La reazione delle forze dell’ordine è arrivata dopo un paio d’ore; il ripetuto lancio di lacrimogeni urticanti sgombera il campo a un plotone di caschi blu che invade le strade di Christiania: ogni via viene battuta ripetutamente da squadre di 10 uomini accompagnati da pastori tedeschi, che annusano ogni possibile nascondiglio davanti agli occhi increduli della folla asserragliata nei locali. Una situazione surreale: basta girare lo sguardo per vedere prima un black bloc trascinato via ma dietro l’angolo altri quattro che, agilmente, si tolgono i vestiti neri e si confondono tra la gente.

 

E’ proprio questa dinamica infame che ha provocato gli arresti di massa di ieri, ma non solo.

 

Dopo essere state terrorizzate, perquisite, ammanettate e costrette al freddo per quasi un’ora, sono finite in carcere persone che non potevano aver partecipato ad una guerriglia urbana fino a pochi minuti prima (se non altro per età) ma che commettono, davanti al governo danese, il grave reato di essere attivisti, di manifestare pacificamente tutti i giorni in città dall’inizio del Cop15 e, soprattutto, che si stanno preparando alla grande manifestazione di domani.
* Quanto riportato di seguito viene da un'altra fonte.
460. fatty-acid--CoA ligase (anteiso-C17:1), EC 6.2.1.3
   ATP + CoA + Fatty acid (Anteiso-C17:1) → PPi + AMP + Anteiso-C17:1 CoA  (cytosol)

461. fatty-acid--CoA ligase (Iso-C17:1), EC 6.2.1.3
   ATP + CoA + Fatty acid (Iso-C17:1) → PPi + AMP + Iso-C17:1 CoA  (cytosol)

462. dCMP deaminase (CMP), EC 3.5.4.12
   H2O + CMP + H+ → NH3 + UMP  (cytosol)

463. NAD kinase (GTP), EC 2.7.1.23
   NAD + GTP → NADP + GDP  (cytosol)

464. NAD kinase (dGTP), EC 2.7.1.23
   NAD + dGTP → NADP + dGDP  (cytosol)

465. NAD kinase (dTTP), EC 2.7.1.23
   NAD + TTP → NADP + dTDP  (cytosol)

466. cob(I)alamin adenosyltransferase, EC 2.5.1.17
   H2O + ATP + Cbl ⇌ Phosphate + PPi + Calomide  (cytosol)

467. Phosphatidylglycerol phosphate phosphatase (Ecoli), EC 3.1.3.27
   H2O + Phosphatidylglycerophosphate → Phosphate + H+ + Phospatidylglycerol (Ecoli)  (cytosol)

468. CDP-glycerol:poly(glycerophosphate) glycerophosphotransferase, EC 2.7.8.12
   45 CDPglycerol + N-Acetyl-beta-D-mannosaminyl-1,4-N-acetyl-D- glucosaminyldiphosphoundecaprenol → 45 CMP + Prenol-45n teichoic acid  (cytosol)

469. Poly(glycerol-phosphate) alpha-glucosyltransferase, EC 2.4.1.52
   45 UDP-glucose + Prenol-45n teichoic acid → 45 UDP + Prenol-45n teichoic acid-glucose substituted  (cytosol)

470. isoheptadecanoyl-phosphatidylserine decarboxylase, EC 4.1.1.65
   CO2 + Diisoheptadecanoylphosphatidylethanolamine → 2 H+ + Diisoheptadecanoylphosphatidylserine  (cytosol)

471. anteisoheptadecanoyl-phosphatidylserine decarboxylase, EC 4.1.1.65
   CO2 + Dianteisoheptadecanoylphosphatidylethanolamine → 2 H+ + Dianteisoheptadecanoylphosphatidylserine  (cytosol)

472. isotetradecanoyl-phosphatidylserine decarboxylase, EC 4.1.1.65
   CO2 + Diisotetradecanoylphosphatidylethanolamine → 2 H+ + Diisotetradecanoylphosphatidylserine  (cytosol)

473. isopentadecanoyl-phosphatidylserine decarboxylase, EC 4.1.1.65
   CO2 + Diisopentadecanoylphosphatidylethanolamine → 2 H+ + Diisopentadecanoylphosphatidylserine  (cytosol)

474. anteisopentadecanoyl-phosphatidylserine decarboxylase, EC 4.1.1.65
   CO2 + Dianteisopentadecanoylphosphatidylethanolamine → 2 H+ + Dianteisopentadecanoylphosphatidylserine  (cytosol)

475. isohexadecanoyl-phosphatidylserine decarboxylase, EC 4.1.1.65
   CO2 + Diisohexadecanoylphosphatidylethanolamine → 2 H+ + Diisohexadecanoylphosphatidylserine  (cytosol)

476. isoheptadecanoyl-Diacylglycerol kinase, EC 2.7.1.107
   ATP + 1,2-Diisoheptadecanoyl-sn-glycerol → ADP + 1,2-diisoheptadecanoyl-sn-glycerol 3-phosphate  (cytosol)

477. anteisoheptadecanoyl-Diacylglycerol kinase, EC 2.7.1.107
   ATP + 1,2-Dianteisoheptadecanoyl-sn-glycerol → ADP + 1,2-dianteisoheptadecanoyl-sn-glycerol 3-phosphate  (cytosol)

478. isotetradecanoyl-Diacylglycerol kinase, EC 2.7.1.107
   ATP + 1,2-Diisotetradecanoyl-sn-glycerol → ADP + 1,2-diisotetradecanoyl-sn-glycerol 3-phosphate  (cytosol)

479. isopentadecanoyl-Diacylglycerol kinase, EC 2.7.1.107
   ATP + 1,2-Diisopentadecanoyl-sn-glycerol → ADP + 1,2-diisopentadecanoyl-sn-glycerol 3-phosphate  (cytosol)

480. anteisopentadecanoyl-Diacylglycerol kinase, EC 2.7.1.107
   ATP + 1,2-Dianteisopentadecanoyl-sn-glycerol → ADP + 1,2-dianteisopentadecanoyl-sn-glycerol 3-phosphate  (cytosol)

481. isohexadecanoyl-Diacylglycerol kinase, EC 2.7.1.107
   ATP + 1,2-Diisohexadecanoyl-sn-glycerol → ADP + 1,2-diisohexadecanoyl-sn-glycerol 3-phosphate  (cytosol)

482. palmitoyl-lipoteichoic acid synthesis (n=24), linked, unsubstituted, EC 2.7.8.12
   24 CDPglycerol + Diglucosyl-1,2 dipalmitoylglycerol → 24 CMP + Palmitoyllipoteichoic acid (n=24), linked, unsubstituted  (cytosol)

483. palmitoyl-lipoteichoic acid synthesis (n=24), linked, glucose substituted, EC 2.4.1.52
   24 UDP-glucose + Palmitoyllipoteichoic acid (n=24), linked, unsubstituted → 24 UDP + Palmitoyllipoteichoic acid (n=24), linked, glucose substituted  (cytosol)

484. myristoyl-lipoteichoic acid synthesis (n=24), linked, unsubstituted, EC 2.7.8.12
   24 CDPglycerol + Diglucosyl-1,2 dimyristoylglycerol → 24 CMP + Myristoyllipoteichoic acid (n=24), linked, unsubstituted  (cytosol)

485. myristoyl-lipoteichoic acid synthesis (n=24), linked, glucose substituted, EC 2.4.1.52
   24 UDP-glucose + Myristoyllipoteichoic acid (n=24), linked, unsubstituted → 24 UDP + Myristoyllipoteichoic acid (n=24), linked, glucose substituted  (cytosol)

486. stearoyl-lipoteichoic acid synthesis (n=24), linked, unsubstituted, EC 2.7.8.12
   24 CDPglycerol + Diglucosyl-1,2 distearoylglycerol → 24 CMP + Stearoyllipoteichoic acid (n=24), linked, unsubstituted  (cytosol)

487. stearoyl-lipoteichoic acid synthesis (n=24), linked, glucose substituted, EC 2.4.1.52
   24 UDP-glucose + Stearoyllipoteichoic acid (n=24), linked, unsubstituted → 24 UDP + Stearoyllipoteichoic acid (n=24), linked, glucose substituted  (cytosol)

488. isoheptadecanoyl-lipoteichoic acid synthesis (n=24), linked, unsubstituted, EC 2.7.8.12
   24 CDPglycerol + Diglucosyl-1,2 diisoheptadecanoylglycerol → 24 CMP + Isoheptadecanoyllipoteichoic acid (n=24), linked, unsubstituted  (cytosol)

489. isoheptadecanoyl-lipoteichoic acid synthesis (n=24), linked, glucose substituted, EC 2.4.1.52
   24 UDP-glucose + Isoheptadecanoyllipoteichoic acid (n=24), linked, unsubstituted → 24 UDP + Isoheptadecanoyllipoteichoic acid (n=24), linked, glucose substituted  (cytosol)

490. anteisoheptadecanoyl-lipoteichoic acid synthesis (n=24), linked, unsubstituted, EC 2.7.8.12
   24 CDPglycerol + Diglucosyl-1,2 dianteisoheptadecanoylglycerol → 24 CMP + Anteisoheptadecanoyllipoteichoic acid (n=24), linked, unsubstituted  (cytosol)

491. anteisoheptadecanoyl-lipoteichoic acid synthesis (n=24), linked, glucose substituted, EC 2.4.1.52
   24 UDP-glucose + Anteisoheptadecanoyllipoteichoic acid (n=24), linked, unsubstituted → 24 UDP + Anteisoheptadecanoyllipoteichoic acid (n=24), linked, glucose substituted  (cytosol)

492. isotetradecanoyl-lipoteichoic acid synthesis (n=24), linked, unsubstituted, EC 2.7.8.12
   24 CDPglycerol + Diglucosyl-1,2 diisotetradecanoylglycerol → 24 CMP + Isotetradecanoyllipoteichoic acid (n=24), linked, unsubstituted  (cytosol)

493. isotetradecanoyl-lipoteichoic acid synthesis (n=24), linked, glucose substituted, EC 2.4.1.52
   24 UDP-glucose + Isotetradecanoyllipoteichoic acid (n=24), linked, unsubstituted → 24 UDP + Isotetradecanoyllipoteichoic acid (n=24), linked, glucose substituted  (cytosol)

494. isopentadecanoyl-lipoteichoic acid synthesis (n=24), linked, unsubstituted, EC 2.7.8.12
   24 CDPglycerol + Diglucosyl-1,2 diisopentadecanoylglycerol → 24 CMP + Isopentadecanoyllipoteichoic acid (n=24), linked, unsubstituted  (cytosol)

495. isopentadecanoyl-lipoteichoic acid synthesis (n=24), linked, glucose substituted, EC 2.4.1.52
   24 UDP-glucose + Isopentadecanoyllipoteichoic acid (n=24), linked, unsubstituted → 24 UDP + Isopentadecanoyllipoteichoic acid (n=24), linked, glucose substituted  (cytosol)

496. anteisopentadecanoyl-lipoteichoic acid synthesis (n=24), linked, unsubstituted, EC 2.7.8.12
   24 CDPglycerol + Diglucosyl-1,2 dianteisopentadecanoylglycerol → 24 CMP + Anteisopentadecanoyllipoteichoic acid (n=24), linked, unsubstituted  (cytosol)

497. anteisopentadecanoyl-lipoteichoic acid synthesis (n=24), linked, glucose substituted, EC 2.4.1.52
   24 UDP-glucose + Anteisopentadecanoyllipoteichoic acid (n=24), linked, unsubstituted → 24 UDP + Anteisopentadecanoyllipoteichoic acid (n=24), linked, glucose substituted  (cytosol)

Infatti, l’attivista italiano in arresto è un volto noto della protesta, rilascia interviste a livello internazionale, oltre ad essere un ricercatore ed un padre di famiglia: non era certo sulle  barricate contro la politia ma, probabilmente, non riuscirà a partecipare al corteo di domani, quando il movimento cercherà di incontrare i rappresentanti dell’ONU riuniti nella roccaforte del Bella Center, dove si svolge il summit.

Oggi, molti esponenti dell’attivismo internazionale, da Via Campesina alla rete di protesta CJA hanno condannato l’operato repressivo del governo danese, non solo ieri ma dall’inizio del vertice, e hanno chiesto l’immediato rilascio dell’italiano.